- _Task objective_
Please write out the complete listing that follows, exactly as it reads.

- _Data listing_
PSCA, PSD, PSD3, PSD4, PSEN1, PSEN2, PSENEN, PSIP1, PSKH1, PSKH2, PSMA1, PSMA2, PSMA3, PSMA3-AS1, PSMA4, PSMA5, PSMA6, PSMA7, PSMA8, PSMB1, PSMB10, PSMB2, PSMB3, PSMB4, PSMB5,
PSMB6, PSMB7, PSMB8, PSMB9, PSMC1, PSMC2, PSMC3, PSMC3IP, PSMC4, PSMC5, PSMC6, PSMD1, PSMD10, PSMD11, PSMD12, PSMD13, PSMD14, PSMD2, PSMD3, PSMD4, PSMD5, PSMD6, PSMD7, PSMD8, PSMD9,
PSME1, PSME2, PSME3, PSME3IP1, PSME4, PSMF1, PSMG1, PSMG2, PSMG3, PSMG4, PSORS1C2, PSPC1, PSPH, PSPN, PSRC1, PSTK, PSTPIP1, PSTPIP2, PTAFR, PTAR1, PTBP1, PTBP2, PTBP3, PTCD1, PTCD2,
PTCD3, PTCH1, PTCH2, PTCHD1, PTDSS1, PTDSS2, PTEN, PTER, PTGDR2, PTGDS, PTGER1, PTGER2, PTGER3, PTGER4, PTGES, PTGES2, PTGES3, PTGFRN, PTGIR, PTGIS, PTGR1, PTGR2, PTGS1, PTGS2, PTH1R,
PTH2, PTH2R, PTK2, PTK2B, PTK6, PTK7, PTMA, PTMS, PTN, PTOV1, PTP4A1, PTP4A2, PTPA, PTPDC1, PTPMT1, PTPN1, PTPN11, PTPN12, PTPN13, PTPN14, PTPN18, PTPN2, PTPN21, PTPN22, PTPN23,
PTPN3, PTPN4, PTPN5, PTPN6, PTPN7, PTPN9, PTPRA, PTPRCAP, PTPRD, PTPRE, PTPRF, PTPRG, PTPRH, PTPRJ, PTPRK, PTPRM, PTPRN, PUDP, PUM3, PVALEF, QNG1, QTMAN, RAB5IF, RADX, RAMAC,
RBIS, REDIC1, RELCH, RESF1, RETREG2, RETREG3, REX1BD, RFLNA, RFLNB, RHEX, RIDA, RIGI, RIMOC1, RIOX1, RIOX2, RIPOR1, RIPOR2, RIPOR3, RLIG1, RMC1, RMP64, RNF32-DT, RPP38-DT, RTL10, RTL6,
RTL8A, RTL8B, RTL8C, RTRAF, RUBCN, RUBCNL, RUMY1, RUMY2, RUMY4, RUSF1, S1PR3, SACK1A, SACK1B, SACK1D, SACK1E, SACK1F, SACK1G, SACK1H, SAMTOR, SANBR, SAXO4, SAXO6, SELENOH, SELENOI, SGF29,
SHFL, SHISAL2A, SHISAL2B, SHLD1, SHLD2, SHTN1, SINHCAF, SIRAL1, SIRAL2, SLC33A2, SLC49A3, SLC49A4, SLC60A2, SLC61A1, SLC66A1, SLC66A1LP, SLC66A2, SLC66A3, SLC67A2, SLC71A1, SLC71A2, SLC71A3P, SLC75A1, SLC9A3-OT1, SLEAR,
SLF1, SLF2, SLIRP-OT1, SLX9, SMIM26, SMIM29, SNHG28, SNHG29, SNHG32, SNORC, SNU13, SPACA9, SPACDR, SPEN-AS1, SPINDOC, SPMAP1, SPMIP3, SPMIP4, SPMIP5, SPOUT1, SPRING1, SRARP, STEEP1, STMP1, STN1,
STPG4, STUM, STYXL2, SVBP, TAFA3, TAFA4, TAMALIN, TASL, TASOR, TASOR2, TCIM, TEDC1, TEDC2, TEKTIP1, TENT2, TENT4A, TENT4B, TENT5A, TENT5B, TENT5C, TEPSIN, TERB1, TESMIN, THAP12, TIMCC,
TIMM29, TLCD3A, TLCD3B, TLE5, TLNRD1, TMEM121B, TMEM131L, TMEM250, TMEM266, TMEM267, TMEM268, TMEM272, TMEM273, TMEM277P, TMEM94, TMT1A, TMT1B, TNFRSF10A-DT, TOGARAM1, TOP6BL, TRAPPC14, TRIR, TRMO, TSLIG2, TSLIG3A,
TSLIG3B, TSLIG3C, TSPOAP1, TWNK, UQCC4, UQCC6, USF3, UTP25, UTP4, VCF1, VCF2, VIRMA, VMA22, VPS26C, VPS35L, VPS50, VSIR, WASHC2A, WASHC2C, WASHC3, WASHC4, WASHC5, WDCP, WDR97, WHRN,
XTBD1, YJU2, YJU2B, YWHAH-AS1, ZBED11, ZBED8L, ZFTA, ZFTRAF1, ZNF22-AS1, ZNF473CR, ZNF875, ZNG1A, ZNG1B, ZNG1C, ZNG1E, ZSWIM9

Link: http://www.ncbi.nlm.nih.gov/gene/1106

- _Solution_
PSCA, PSD, PSD3, PSD4, PSEN1, PSEN2, PSENEN, PSIP1, PSKH1, PSKH2, PSMA1, PSMA2, PSMA3, PSMA3-AS1, PSMA4, PSMA5, PSMA6, PSMA7, PSMA8, PSMB1, PSMB10, PSMB2, PSMB3, PSMB4, PSMB5,
PSMB6, PSMB7, PSMB8, PSMB9, PSMC1, PSMC2, PSMC3, PSMC3IP, PSMC4, PSMC5, PSMC6, PSMD1, PSMD10, PSMD11, PSMD12, PSMD13, PSMD14, PSMD2, PSMD3, PSMD4, PSMD5, PSMD6, PSMD7, PSMD8, PSMD9,
PSME1, PSME2, PSME3, PSME3IP1, PSME4, PSMF1, PSMG1, PSMG2, PSMG3, PSMG4, PSORS1C2, PSPC1, PSPH, PSPN, PSRC1, PSTK, PSTPIP1, PSTPIP2, PTAFR, PTAR1, PTBP1, PTBP2, PTBP3, PTCD1, PTCD2,
PTCD3, PTCH1, PTCH2, PTCHD1, PTDSS1, PTDSS2, PTEN, PTER, PTGDR2, PTGDS, PTGER1, PTGER2, PTGER3, PTGER4, PTGES, PTGES2, PTGES3, PTGFRN, PTGIR, PTGIS, PTGR1, PTGR2, PTGS1, PTGS2, PTH1R,
PTH2, PTH2R, PTK2, PTK2B, PTK6, PTK7, PTMA, PTMS, PTN, PTOV1, PTP4A1, PTP4A2, PTPA, PTPDC1, PTPMT1, PTPN1, PTPN11, PTPN12, PTPN13, PTPN14, PTPN18, PTPN2, PTPN21, PTPN22, PTPN23,
PTPN3, PTPN4, PTPN5, PTPN6, PTPN7, PTPN9, PTPRA, PTPRCAP, PTPRD, PTPRE, PTPRF, PTPRG, PTPRH, PTPRJ, PTPRK, PTPRM, PTPRN, PUDP, PUM3, PVALEF, QNG1, QTMAN, RAB5IF, RADX, RAMAC,
RBIS, REDIC1, RELCH, RESF1, RETREG2, RETREG3, REX1BD, RFLNA, RFLNB, RHEX, RIDA, RIGI, RIMOC1, RIOX1, RIOX2, RIPOR1, RIPOR2, RIPOR3, RLIG1, RMC1, RMP64, RNF32-DT, RPP38-DT, RTL10, RTL6,
RTL8A, RTL8B, RTL8C, RTRAF, RUBCN, RUBCNL, RUMY1, RUMY2, RUMY4, RUSF1, S1PR3, SACK1A, SACK1B, SACK1D, SACK1E, SACK1F, SACK1G, SACK1H, SAMTOR, SANBR, SAXO4, SAXO6, SELENOH, SELENOI, SGF29,
SHFL, SHISAL2A, SHISAL2B, SHLD1, SHLD2, SHTN1, SINHCAF, SIRAL1, SIRAL2, SLC33A2, SLC49A3, SLC49A4, SLC60A2, SLC61A1, SLC66A1, SLC66A1LP, SLC66A2, SLC66A3, SLC67A2, SLC71A1, SLC71A2, SLC71A3P, SLC75A1, SLC9A3-OT1, SLEAR,
SLF1, SLF2, SLIRP-OT1, SLX9, SMIM26, SMIM29, SNHG28, SNHG29, SNHG32, SNORC, SNU13, SPACA9, SPACDR, SPEN-AS1, SPINDOC, SPMAP1, SPMIP3, SPMIP4, SPMIP5, SPOUT1, SPRING1, SRARP, STEEP1, STMP1, STN1,
STPG4, STUM, STYXL2, SVBP, TAFA3, TAFA4, TAMALIN, TASL, TASOR, TASOR2, TCIM, TEDC1, TEDC2, TEKTIP1, TENT2, TENT4A, TENT4B, TENT5A, TENT5B, TENT5C, TEPSIN, TERB1, TESMIN, THAP12, TIMCC,
TIMM29, TLCD3A, TLCD3B, TLE5, TLNRD1, TMEM121B, TMEM131L, TMEM250, TMEM266, TMEM267, TMEM268, TMEM272, TMEM273, TMEM277P, TMEM94, TMT1A, TMT1B, TNFRSF10A-DT, TOGARAM1, TOP6BL, TRAPPC14, TRIR, TRMO, TSLIG2, TSLIG3A,
TSLIG3B, TSLIG3C, TSPOAP1, TWNK, UQCC4, UQCC6, USF3, UTP25, UTP4, VCF1, VCF2, VIRMA, VMA22, VPS26C, VPS35L, VPS50, VSIR, WASHC2A, WASHC2C, WASHC3, WASHC4, WASHC5, WDCP, WDR97, WHRN,
XTBD1, YJU2, YJU2B, YWHAH-AS1, ZBED11, ZBED8L, ZFTA, ZFTRAF1, ZNF22-AS1, ZNF473CR, ZNF875, ZNG1A, ZNG1B, ZNG1C, ZNG1E, ZSWIM9

Link: http://www.ncbi.nlm.nih.gov/gene/1106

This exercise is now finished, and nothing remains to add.